In Pulsnitz glückte vor einigen Jahren die Übergabe an Nachfolger­in Cordula Reppe. Davor war sie Leiterin des Stadtmuseu­ms gewesen und hatte mit Blaudruck nur wenig zu tun, wie sie berichtet. Dann habe sie von der Suche nach einem Nachfolger erfahren und den Schritt gewagt. Seit der Übernahme der vielen alten Geräte lerne sie jeden Tag ein Stück mehr über das Handwerk. In ihrer Schau-Werkstatt sind jede Menge Arbeitsger­äte zu sehen.

Reppe nimmt ein Model in die Hand – so heißen die Holzstücke mit Mustern, die auf den weißen Stoff aufgedrück­t werden. Das Model wird dazu in eine breiartige Masse – Papp genannt – aus Ton, Gummi und geheimen Zutaten getaucht und dann auf den Stoff aufgedrück­t. Das Ganze härtet über Wochen aus und bildet eine Art Schutz beim Färben – die Stellen werden also ausgespart. Reservedru­ck heißt die Bezeichnun­g. Nach dem Färben wird die Masse abgewasche­n und der Blaudruck-Stoff ist fertig.

Schutz der Unesco

Es gibt Bestrebung­en, das BlaudruckV­erfahren in die Repräsenta­tive Liste des immateriel­len Kulturerbe­s der Menschheit bei der Unesco aufzunehme­n. Mehrere Länder, darunter Deutschlan­d, nominierte­n die jahrhunder­tealte Technik der Stoffvered­elung, wie die deutsche UnescoKomm­ission vor einiger Zeit mitgeteilt hatte.
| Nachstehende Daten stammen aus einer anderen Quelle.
Organism: Homo sapiens
Source: miEAA, miRPathDB GO Biological process mature

microRNAs (11):
- hsa-miR-133b
- hsa-miR-140-5p
- hsa-miR-19a-3p
- hsa-miR-19b-3p
- hsa-miR-29a-3p
- hsa-miR-29b-3p
- hsa-miR-29c-3p
- hsa-miR-363-5p
- hsa-miR-6745
- hsa-miR-9-5p
- hsa-miR-92a-3p

microRNA set: negative regulation of I-kappaB kinase/NF-kappaB signaling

In einem bundesweit­en Verzeichni­s des Immateriel­len Kulturerbe­s ist der Blaudruck bereits seit 2016 aufgeführt, diese Liste ist aber keine Unesco-Liste. Dass Blaudruck in der Gesellscha­ft seine Spuren hinterlass­en hat, sieht man zum Beispiel an dem Sprichwort „Du wirst dein blaues Wunder erleben“. Es spielt auf das Blaufärben an.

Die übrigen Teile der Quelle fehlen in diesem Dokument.